The table below illustrates the effects of the changes in the accounting policies on the previous year’s figures:

All figures in €‘000 1st half year 2008
adjusted
1st half year 2008
as reported
IFRS 5
Revenues 260,623 265,582 –4,959
Other revenues 21,626 21,745 –119
Total revenues 282,249 287,327 –5,078
Commission expenses –89,642 –91,716 2,074
Interest expenses –10,279 –10,279
Personnel expenses –53,313 –57,652 4,339
Depreciation and amortisation -10,298 –10,406 108
Other operating expenses –83,205 –84,886 1,681
Earnings from shares accounted for using the equity method 307 307
Earnings before interest and taxes (EBIT) 35,820 32,696 3,124
Other interest and similar income 2,337 2,346 –8
Other interest and similar expenses –11,220 –11,221
Finance cost –8,883 –8,875 –8
Earnings before taxes (EBT) 26,937 23,821 3,116
Income taxes –9,510 –9,512 2
Earnings from continuing operations 17,427 14,309 3,118
Earnings from discontinued operations –3,123 –5 –3,118
Net profit 14,303 14,303
       
Earnings per share in €      
       
from continuing operations      
basic 0.18 0.15  
diluted 0.18 0.14  
from continuing and discontinued operations      
basic 0.15 0.15  
diluted 0.14 0.14  

In the financial year 2009, the revised IAS 1 “Presentation of Financial Statements” is to be used for the first time. IAS 1 (revised) extends the profit and loss account to include a transition of profit/loss to the overall net earnings with reporting of the components of the other earnings (statement of comprehensive income). This also changes the presentation of the statement of changes in equity. In the statement of changes in equity, transactions with owners are shown separately. Profit/Loss and other earnings are apportioned to the individual equity capital components. The previous year’s figures were adjusted accordingly. Neither net profit nor earnings per share have changed as a result of this changed presentation.

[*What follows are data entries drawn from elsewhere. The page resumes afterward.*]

blankName (saracardoso/Metabolic_Models): Fatty acid biosynthesis (unsaturated)
Organism: Homo sapiens
32 reactions and 15 genes.

1. MAR02305, EC 2.3.1.199
   H+ + malonyl-CoA + oleoyl-CoA -> 3-oxo-11-cis-eicosenoyl-CoA + CO2 + CoA  (cytosol)
   Genes: ELOVL5 or ELOVL1 or ELOVL4 or ELOVL3 or ELOVL7 or ELOVL6 or ELOVL2
   Evidence: PMID 10970790

2. MAR02307, EC 1.1.1.330
   3-oxo-11-cis-eicosenoyl-CoA + H+ + NADPH -> 3(S)-hydroxy-11-cis-eicosenoyl-CoA + NADP+  (cytosol)
   Genes: HSD17B12
   Evidence: PMID 10970790

3. MAR02309, EC 4.2.1.134
   3(S)-hydroxy-11-cis-eicosenoyl-CoA -> H2O + trans,cis-2,11-eicosadienoyl-CoA  (cytosol)
   Genes: HACD3 or HIGD2A or HACD1 or HACD4 or HACD2
   Evidence: PMID 10970790

4. MAR02311, EC 1.3.1.93
   H+ + NADPH + trans,cis-2,11-eicosadienoyl-CoA -> (11Z)-eicosenoyl-CoA + NADP+  (cytosol)
   Genes: TECR or TECRL
   Evidence: PMID 10970790

5. MAR02315, EC 2.3.1.199
   (11Z)-eicosenoyl-CoA + H+ + malonyl-CoA -> 3-oxo-13cis-docosenoyl-CoA + CO2 + CoA  (cytosol)
   Genes: ELOVL5 or ELOVL1 or ELOVL4 or ELOVL3 or ELOVL7 or ELOVL6 or ELOVL2
   Evidence: PMID 10970790

6. MAR02317, EC 1.1.1.330
   3-oxo-13cis-docosenoyl-CoA + H+ + NADPH -> 3(S)-hydroxy-13-cis-docosenoyl-CoA + NADP+  (cytosol)
   Genes: HSD17B12
   Evidence: PMID 10970790

7. MAR02319, EC 4.2.1.134
   3(S)-hydroxy-13-cis-docosenoyl-CoA -> H2O + trans,cis-2,13-docosadienoyl-CoA  (cytosol)
   Genes: HACD3 or HIGD2A or HACD1 or HACD4 or HACD2
   Evidence: PMID 10970790

8. MAR02321, EC 1.3.1.93
   H+ + NADPH + trans,cis-2,13-docosadienoyl-CoA -> (13Z)-docosenoyl-CoA + NADP+  (cytosol)
   Genes: TECR or TECRL
   Evidence: PMID 10970790

9. MAR02324, EC 2.3.1.199
   (13Z)-docosenoyl-CoA + H+ + malonyl-CoA -> 3-oxo-cis-15-tetracosaenoyl-CoA + CO2 + CoA  (cytosol)
   Genes: ELOVL5 or ELOVL1 or ELOVL4 or ELOVL3 or ELOVL7 or ELOVL6 or ELOVL2
   Evidence: PMID 10970790

10. MAR02326, EC 1.1.1.330
   3-oxo-cis-15-tetracosaenoyl-CoA + H+ + NADPH -> 3(S)-hydroxy-cis-15-tetracosaenoyl-CoA + NADP+  (cytosol)
   Genes: HSD17B12
   Evidence: PMID 10970790

11. MAR02328, EC 4.2.1.134
   3(S)-hydroxy-cis-15-tetracosaenoyl-CoA -> H2O + trans,cis-2,15-tetracosadienoyl-CoA  (cytosol)
   Genes: HACD3 or HIGD2A or HACD1 or HACD4 or HACD2
   Evidence: PMID 10970790

12. MAR02330, EC 1.3.1.93
   H+ + NADPH + trans,cis-2,15-tetracosadienoyl-CoA -> (15Z)-tetracosenoyl-CoA + NADP+  (cytosol)
   Genes: TECR or TECRL
   Evidence: PMID 10970790

13. MAR02332, EC 2.3.1.199
   (15Z)-tetracosenoyl-CoA + H+ + malonyl-CoA -> 3-oxo-hexacosenoyl-CoA + CO2 + CoA  (cytosol)
   Genes: ELOVL5 or ELOVL1 or ELOVL4 or ELOVL3 or ELOVL7 or ELOVL6 or ELOVL2
   Evidence: PMID 10970790

14. MAR02334, EC 1.1.1.330
   3-oxo-hexacosenoyl-CoA + H+ + NADPH -> 3(S)-hydroxy-hexacosenoyl-CoA + NADP+  (cytosol)
   Genes: HSD17B12
   Evidence: PMID 10970790

15. MAR02336, EC 4.2.1.134
   3(S)-hydroxy-hexacosenoyl-CoA -> H2O + trans,cis-2,17-hexacosadienoyl-CoA  (cytosol)
   Genes: HACD3 or HIGD2A or HACD1 or HACD4 or HACD2
   Evidence: PMID 10970790

16. MAR02338, EC 1.3.1.93
   H+ + NADPH + trans,cis-2,17-hexacosadienoyl-CoA -> hexacosenoyl-CoA + NADP+  (cytosol)
   Genes: TECR or TECRL
   Evidence: PMID 10970790

17. MAR02342, EC 2.3.1.199
   cis-vaccenoyl-CoA + H+ + malonyl-CoA -> 3-oxo-13-cis-eicosenoyl-CoA + CO2 + CoA  (cytosol)
   Genes: ELOVL5 or ELOVL1 or ELOVL4 or ELOVL3 or ELOVL7 or ELOVL6 or ELOVL2
   Evidence: PMID 10970790

18. MAR02343, EC 1.1.1.330
   3-oxo-13-cis-eicosenoyl-CoA + H+ + NADPH -> 3(S)-hydroxy-13-cis-eicosenoyl-CoA + NADP+  (cytosol)
   Genes: HSD17B12
   Evidence: PMID 10970790

19. MAR02344, EC 4.2.1.134
   3(S)-hydroxy-13-cis-eicosenoyl-CoA -> H2O + trans,cis-2,13-eicosadienoyl-CoA  (cytosol)
   Genes: HACD3 or HIGD2A or HACD1 or HACD4 or HACD2
   Evidence: PMID 10970790

20. MAR02345, EC 1.3.1.93
   H+ + NADPH + trans,cis-2,13-eicosadienoyl-CoA -> (13Z)-eicosenoyl-CoA + NADP+  (cytosol)
   Genes: TECR or TECRL
   Evidence: PMID 10970790

21. MAR02347, EC 2.3.1.199
   (7Z)-octadecenoyl-CoA + H+ + malonyl-CoA -> 3-oxo-9-cis-eicosenoyl-CoA + CO2 + CoA  (cytosol)
   Genes: ELOVL5 or ELOVL1 or ELOVL4 or ELOVL3 or ELOVL7 or ELOVL6 or ELOVL2
   Evidence: PMID 10970790

22. MAR02348, EC 1.1.1.330
   3-oxo-9-cis-eicosenoyl-CoA + H+ + NADPH -> 3(S)-hydroxy-9-cis-eicosenoyl-CoA + NADP+  (cytosol)
   Genes: HSD17B12
   Evidence: PMID 10970790

23. MAR02349, EC 4.2.1.134
   3(S)-hydroxy-9-cis-eicosenoyl-CoA -> H2O + trans,cis-2,9-eicosadienoyl-CoA  (cytosol)
   Genes: HACD3 or HIGD2A or HACD1 or HACD4 or HACD2
   Evidence: PMID 10970790

24. MAR02350, EC 1.3.1.93
   H+ + NADPH + trans,cis-2,9-eicosadienoyl-CoA -> 9-eicosenoyl-CoA + NADP+  (cytosol)
   Genes: TECR or TECRL
   Evidence: PMID 10970790

25. MAR02353, EC 2.3.1.199
   9-eicosenoyl-CoA + H+ + malonyl-CoA -> 3-oxo-11cis-docosenoyl-CoA + CO2 + CoA  (cytosol)
   Genes: ELOVL5 or ELOVL1 or ELOVL4 or ELOVL3 or ELOVL7 or ELOVL6 or ELOVL2
   Evidence: PMID 10970790

26. MAR02354, EC 1.1.1.330
   3-oxo-11cis-docosenoyl-CoA + H+ + NADPH -> 3(S)-hydroxy-11-cis-docosenoyl-CoA + NADP+  (cytosol)
   Genes: HSD17B12
   Evidence: PMID 10970790

27. MAR02355, EC 4.2.1.134
   3(S)-hydroxy-11-cis-docosenoyl-CoA -> H2O + trans,cis-2,11-docosadienoyl-CoA  (cytosol)
   Genes: HACD3 or HIGD2A or HACD1 or HACD4 or HACD2
   Evidence: PMID 10970790

28. MAR02356, EC 1.3.1.93
   H+ + NADPH + trans,cis-2,11-docosadienoyl-CoA -> (11Z)-docosenoyl-CoA + NADP+  (cytosol)
   Genes: TECR or TECRL
   Evidence: PMID 10970790

29. MAR02361, EC 2.3.1.199
   (6Z,9Z)-octadecadienoyl-CoA + H+ + malonyl-CoA -> 3-oxo-eicosadienoyl-CoA + CO2 + CoA  (cytosol)
   Genes: ELOVL5 or ELOVL1 or ELOVL4 or ELOVL3 or ELOVL7 or ELOVL6 or ELOVL2
   Evidence: PMID 10970790

30. MAR02362, EC 1.1.1.330
   3-oxo-eicosadienoyl-CoA + H+ + NADPH -> 3(S)-hydroxy-3-oxo-eicosadienoyl-CoA + NADP+  (cytosol)
   Genes: HSD17B12
   Evidence: PMID 10970790

31. MAR02363, EC 4.2.1.134
   3(S)-hydroxy-3-oxo-eicosadienoyl-CoA -> H2O + trans,cis-2,8,11-eicosatrienoyl-CoA  (cytosol)
   Genes: HACD3 or HIGD2A or HACD1 or HACD4 or HACD2
   Evidence: PMID 10970790

32. MAR02364, EC 1.3.1.93
   H+ + NADPH + trans,cis-2,8,11-eicosatrienoyl-CoA -> (8Z,11Z)-eicosadienoyl-CoA + NADP+  (cytosol)
   Genes: TECR or TECRL
   Evidence: PMID 10970790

Furthermore, in the financial year 2009 the following new or revised standards are to be used for the first time:

  • IFRS 2 “Vesting conditions and cancellations”,
  • IFRS 3 and IAS 27 “Business combinations phase II”,
  • IAS 32 and IAS 1 “Puttable financial instruments”,
  • IFRS 1 and IAS 27, “Cost of an investment in a subsidiary, jointly-controlled entity or associate”,
  • The collective standard passed by the IASB in May 2008,
  • IFRIC 12 “Service concession arrangements”,
  • IFRIC 15 “Agreements for the construction of real estate”,
  • IFRIC 16 “Hedges of a net investment in a foreign operation”.

The first-time use of these standards was not relevant for MLP at June 30, 2009.